Take Away #1: Hewlett-Packard Co.’s board shakeup, including Ray Lane’s exit as chairman, gives CEO Meg Whitman a clearer path to revive growth.

Key Facts and Figures:

  • A former president of Oracle Corp., Lane failed to use his extensive experience in enterprise computing to help Hewlett-Packard’s turnaround.
  • His public gaffes – including being photographed using an Apple Inc. computer – also sometimes served as an embarrassment to the company.
  • Lane bore the stain of the disastrous 11-month tenure of former CEO Leo Apotheker and the HP’s acquisition of software maker Autonomy Corp.
  • The acquisition of Autonomy Corp. led to an $8.8 billion writedown and accusations of accounting fraud.
  • The board is seeking a new chairman with global experience, who can devote more time and energy to revival.
  • “Somebody has to be symbolically accountable,” said Jeffrey Sonnenfeld, a management professor at Yale University.
  • In addition to Lane’s move, directors G. Kennedy Thompson and John Hammergren are departing.
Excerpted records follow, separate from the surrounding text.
Porphyrin and chlorophyll metabolism in Staphylococcus pseudintermedius HKU10-03
Subsystem of KBase model GCF_000185885.1, a genome-scale metabolic model of Staphylococcus pseudintermedius HKU10-03. It holds 21 reactions and 15 genes.
The model file names no subsystems; reactions are grouped by the subsystem or pathway that their identifiers have in BiGG, VMH, KEGG or MetaCyc.

1. Uroporphyrinogen I carboxy-lyase (rxn03384_c0), EC 4.1.1.37
   4 H+ + UroporphyrinogenI <-> 4 CO2 + CoproporphyrinogenI  (cytosol)
   Genes: SPSINT_RS07950

2. 5-aminolevulinate hydro-lyase (adding 5-aminolevulinate and cyclizing; porphobilinogen-forming) (rxn00029_c0), EC 4.2.1.24
   2 5-Aminolevulinate -> 2 H2O + H+ + Porphobilinogen  (cytosol)
   Genes: SPSINT_RS07175

3. porphobilinogen:(4-[2-carboxyethyl]-3-[carboxymethyl]pyrrol-2-yl)methyltransferase (hydrolysing) (rxn00060_c0), EC 2.5.1.61, 4.3.1.8
   H2O + 4 Porphobilinogen -> 4 NH3 + Hydroxymethylbilane  (cytosol)
   Genes: SPSINT_RS07185

4. Hydroxymethylbilane hydro-lyase(cyclizing) (rxn02264_c0), EC 4.2.1.75
   Hydroxymethylbilane <-> H2O + UroporphyrinogenIII  (cytosol)
   Genes: SPSINT_RS07180

5. Uroporphyrinogen-III carboxy-lyase (rxn02288_c0), EC 4.1.1.37
   4 H+ + UroporphyrinogenIII <-> 4 CO2 + CoproporphyrinogenIII  (cytosol)
   Genes: SPSINT_RS07950

6. Coproporphyrinogen:oxygen oxidoreductase(decarboxylating) (rxn02303_c0), EC 1.3.3.3
   O2 + 2 H+ + CoproporphyrinogenIII <-> 2 H2O + 2 CO2 + ProtoporphyrinogenIX  (cytosol)
   Genes: SPSINT_RS06825

7. Protoporphyrinogen-IX:oxygen oxidoreductase (rxn02304_c0), EC 1.3.3.4
   3 O2 + 2 ProtoporphyrinogenIX <-> 6 H2O + 2 Protoporphyrin  (cytosol)
   Genes: SPSINT_RS07940

8. protoheme ferro-lyase (protoporphyrin-forming) (rxn00224_c0), EC 4.99.1.1
   Protoporphyrin + Fe2+ <-> Heme + 2 H+  (cytosol)
   Genes: SPSINT_RS07945

9. protoheme IX farnesyltransferase (rxn08707_c0), EC 2.5.1.-
   H2O + Heme + Farnesyldiphosphate <-> PPi + H+ + hemeO  (cytosol)
   Genes: SPSINT_RS04220

10. (S)-4-Amino-5-oxopentanoate 4,5-aminomutase (rxn01629_c0), EC 5.4.3.8
   5-Aminolevulinate <-> L-Glutamate1-semialdehyde  (cytosol)
   Genes: SPSINT_RS07170 and SPSINT_RS08270

11. L-glutamate-semialdehyde: NADP+ oxidoreductase(L-glutamyl-tRNA(Glu)-forming) (rxn06591_c0), EC 1.2.1.70
   NADPH + H+ + L-Glutamyl-tRNA-Glu <-> NADP + L-Glutamate1-semialdehyde + tRNA-Glu  (cytosol)
   Genes: SPSINT_RS07195

12. L-Glutamate:tRNA(Glu) ligase (AMP-forming) (rxn06937_c0), EC 6.1.1.17, 6.1.1.24
   ATP + L-Glutamate + tRNA-Glu -> PPi + AMP + H+ + L-Glutamyl-tRNA-Glu  (cytosol)
   Genes: SPSINT_RS01095

13. S-Adenosyl-L-methionine:uroporphyrin-III C-methyltransferase (rxn02056_c0), EC 4.99.1.4
   2 H+ + Siroheme <-> Sirohydrochlorin + Fe2+  (cytosol)
   Genes: SPSINT_RS10560

14. Fe(II):oxygen oxidoreductase (rxn00056_c0), EC 1.16.3.1
   O2 + 4 H+ + 4 Fe2+ <-> 2 H2O + 4 fe3  (cytosol)
   Genes: SPSINT_RS11740 and SPSINT_RS04390

15. Nicotinate-nucleotide:dimethylbenzimidazole phospho-D-ribosyltransferase (rxn02897_c0), EC 2.4.2.21
   Nicotinate ribonucleotide + Dimethylbenzimidazole -> H+ + Niacin + alpha-Ribazole 5'-phosphate  (cytosol)

16. alpha-ribazole 5-phosphate phosphatase (rxn03150_c0), EC 3.1.3.73
   H2O + alpha-Ribazole 5'-phosphate -> Phosphate + alpha-Ribazole  (cytosol)

17. Adenosylcobalamin 5'-phosphate synthase (rxn03538_c0), EC 2.7.8.26
   alpha-Ribazole + Adenosylcobinamide-GDP -> H+ + GMP + Calomide  (cytosol)

18. S-Adenosyl-L-methionine:uroporphyrin-III C-methyltransferase (rxn02774_c0), EC 1.3.1.76
   NAD + Precorrin 2 -> NADH + 2 H+ + Sirohydrochlorin  (cytosol)

19. ATP:cobinamide Cobeta-adenosyltransferase (rxn05029_c0), EC 2.5.1.17
   ATP + H+ + Cobinamide -> Triphosphate + Adenosyl cobinamide  (cytosol)

20. Adenosyl cobinamide kinase (rxn03536_c0), EC 2.7.1.156
   ATP + Adenosyl cobinamide -> ADP + H+ + Adenosyl cobinamide phosphate  (cytosol)

21. Adenosyl cobinamide phosphate guanyltransferase (rxn03537_c0), EC 2.7.7.62
   GTP + Adenosyl cobinamide phosphate -> PPi + H+ + Adenosylcobinamide-GDP  (cytosol)

Genes: SPSINT_RS07950, SPSINT_RS07185, SPSINT_RS07180, SPSINT_RS01095, SPSINT_RS07175, SPSINT_RS07170, SPSINT_RS08270, SPSINT_RS04220, SPSINT_RS06825, SPSINT_RS07940, SPSINT_RS11740, SPSINT_RS04390, SPSINT_RS10560, SPSINT_RS07195, SPSINT_RS07945
One subsystem of AGORA2 Klebsiella pneumoniae 342, a genome-scale metabolic model of Klebsiella pneumoniae 342, version 2.01: 3 reactions and 9 genes.
Reactions are grouped by the subsystem they have in other AGORA2 strains.

1. 3-Sulfoalanine Carboxy-Lyase, EC 4.1.1.15, 4.1.1.29
   L-cysteate(1-) + proton => Carbon dioxide + Taurine  (cytoplasm)
   Genes: WP_008806456.1

2. L-arginine:taurine amidinotransferase
   L-arginine + Taurine <=> Ornithine + Taurocyamine  (cytoplasm)
   Genes: KPK_RS06480 or WP_008803843.1 or KPK_RS25830 or KPK_RS16235 or KPK_RS22515 or WP_004147958.1 or WP_004204228.1

3. Hypotaurine:NAD+ Oxidoreductase
   Water + Hypotaurine + Nicotinamide adenine dinucleotide <=> proton + Nicotinamide adenine dinucleotide - reduced + Taurine  (cytoplasm)
   Genes: WP_008806932.1

Genes: WP_008806456.1, KPK_RS06480, WP_008803843.1, KPK_RS25830, KPK_RS16235, KPK_RS22515, WP_004147958.1, WP_004204228.1, WP_008806932.1

Subsystem: Taurine and hypotaurine metabolism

Take Away #2: While HP had rallied 56% this year amid tentative signs that Whitman is making headway in her efforts to reignite growth, the shares have lost half its value since the departure of Mark Hurd.

Key Facts and Figures:

  • Hewlett-Packard fell 1.1% to $22.06 at 11:13 a.m. in New York.
  • Lane is known as something of enterprise computing’s Mr. Fixit, having helped Oracle’s relationship with its customers in the early ‘90s.
  • Lane disciplined Oracle’s freewheeling sales culture during his seven-year tenure there.
  • Lane then stepped in alongside Apotheker after the departure of CEO Mark Hurd.
  • Mark Hurd left in August 2010 after the board said Hurd violated HP’s code of business ethics.
  • Lane and Apotheker weren’t able to make a transition from the lower-profit personal computers and other hardware HP traditionally sold, to more lucrative software, despite a mandate to expand in that area.

Take Away #3: Lane is giving up his chairmanship two weeks after investors re-elected him in a narrow majority of votes.

Key Facts and Figures:

  • Lane has been rebuked for this oversight of the botched Autonomy acquisition.
  • “Lane deserves credit for stepping down. If he’ stayed on he’d become the issue”, says Charles Elson of the University of Delaware.
  • After the March 20 vote, Lane believed he wasn’t given sufficient credit for remaking the company’s board and ousting Apotheker.

Take Away #4: The second board overhaul in two years underscores shareholders’ dissatisfaction with the company’s performance and takeover of Autonomy.

Key Facts and Figures:

  • The writedown of Autonomy in November capped three years of management upheaval, strategy shifts, and slowing growth.
  • This has hammered the shares and complicated Whitman’s turnaround efforts.

Take Away #5: Lane’s reign came to be associated with the ill-fated tenure of Apotheker, who was ousted after 11 months on the job.

Key Facts and Figures:

  • Strategy shifts like the flip-flop over whether to sell the PC division and acquisitions, including Autonomy, did little to revamp HP.
  • Lane also made occasional remarks that came across as condescending to Whitman.
  • After the former eBay Inc. CEO took the helm, Lane told employees he was ready to “take Meg’s training wheels off”, according to an article in Fortune.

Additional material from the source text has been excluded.